General solutions of the Wess-Zumino consistency condition for the Weyl anomalies

TL;DR

This paper addresses the algebraic classification of Weyl (trace) anomalies by solving the Wess-Zumino consistency conditions in arbitrary dimensions through BRST cohomology. Using a cohomological framework with the combined diffeomorphism and Weyl BRST operator $s=s_D+s_W$ and the Stora trick with $ ilde{s}=s+d$, the authors derive a general solution in terms of a local total form built from the Weyl ghost $\omega$ and a hierarchy of generalized connections, leading to a descent structure governed by the gauge covariant algebra $\mathcal{G}$. They prove that the type-A Weyl anomaly corresponds to a unique non-trivial descent, while type-B anomalies are governed by trivial descents produced by contractions of Weyl tensors; in even dimensions $n=2m$, the top component $e^n_1$ of the combined anomaly $(\alpha+\beta)$ is proportional to the Euler density, explicitly $e^n_1 = \frac{(-1)^m}{2^m} \omega \,(R_{a_1 b_1}\wedge\cdots\wedge R_{a_m b_m}) \varepsilon^{a_1 b_1\ldots a_m b_m}$. The approach is regularization-independent and dimension-agnostic, providing a purely algebraic solution that parallels the Stora-Zumino descent for chiral anomalies and offering insight into the structure of conformal anomalies across dimensions.

Abstract

The general solutions of the Wess-Zumino consistency condition for the conformal (or Weyl, or trace) anomalies are derived.
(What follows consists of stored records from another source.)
# gga-miR-6577-3p

Organism: Gallus gallus
Source: miRDB v6.0
Method: targets predicted by MirTarget, scored from 50 to 100; a score above 80 is most likely real

Predicted targets, score 80 to 90 (28):
- PLD1 (phospholipase D1)
- YPEL1 (yippee like 1)
- MARCHF5 (membrane associated ring-CH-type finger 5)
- ZC3H15 (zinc finger CCCH-type containing 15)
- MITF (melanocyte inducing transcription factor)
- HAPSTR1 (HUWE1 associated protein modifying stress responses)
- PANK4 (pantothenate kinase 4)
- ANO3 (anoctamin 3)
- RHBDL3 (rhomboid like 3)
- PDZRN4 (PDZ domain containing ring finger 4)
- ZNF512 (zinc finger protein 512)
- SMAD9 (SMAD family member 9)
- UBE2Z (ubiquitin conjugating enzyme E2 Z)
- BCR (BCR activator of RhoGEF and GTPase)
- RAD51 (RAD51 recombinase)
- SSBP2 (single stranded DNA binding protein 2)
- SLC43A2 (solute carrier family 43 member 2)
- TNNI1 (troponin I type 1 (skeletal, slow))
- PGAM5 (PGAM family member 5, mitochondrial serine/threonine protein phosphatase)
- COL15A1 (collagen type XV alpha 1 chain)
- PCASP1 (paracaspase 1)
- LOC396380 (glutathione transferase)
- CRCBL (cytokine receptor common subunit beta-like)
- GJA1 (gap junction protein alpha 1)
- DGKB (diacylglycerol kinase beta)
- KRT80 (keratin 80)
- CNOT4 (CCR4-NOT transcription complex subunit 4)
- MYPN (myopalladin)

Predicted targets, score 90 to 100 (5):
- SLK (STE20 like kinase)
- HAO2 (hydroxyacid oxidase 2)
- CEP135 (centrosomal protein 135)
- LIPA (lipase A, lysosomal acid type)
- TAF5 (TATA-box binding protein associated factor 5)

Transcript models since retired from RefSeq, score 80 or more (20):
XM_003642768, XM_004938302, XM_004942018, XM_015280512, XM_015281502, XM_015281876, XM_015281877, XM_015281879, XM_015286890, XM_015288717, XM_015289621, XM_015289630, XM_015289636, XM_015291712, XM_015292036, XM_015293332, XM_015294390, XM_015296458, XM_015299233, XM_425857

The solutions are obtained, in arbitrary dimensions, by explicitly computing the cohomology of the corresponding Becchi-Rouet-Stora-Tyutin differential in the space of integrated local functions at ghost number unity. This provides a purely algebraic, regularization-independent classification of the Weyl anomalies in arbitrary dimensions. The so-called type-A anomaly is shown to satisfy a non-trivial descent of equations, similarly to the non-Abelian chiral anomaly in Yang-Mills theory.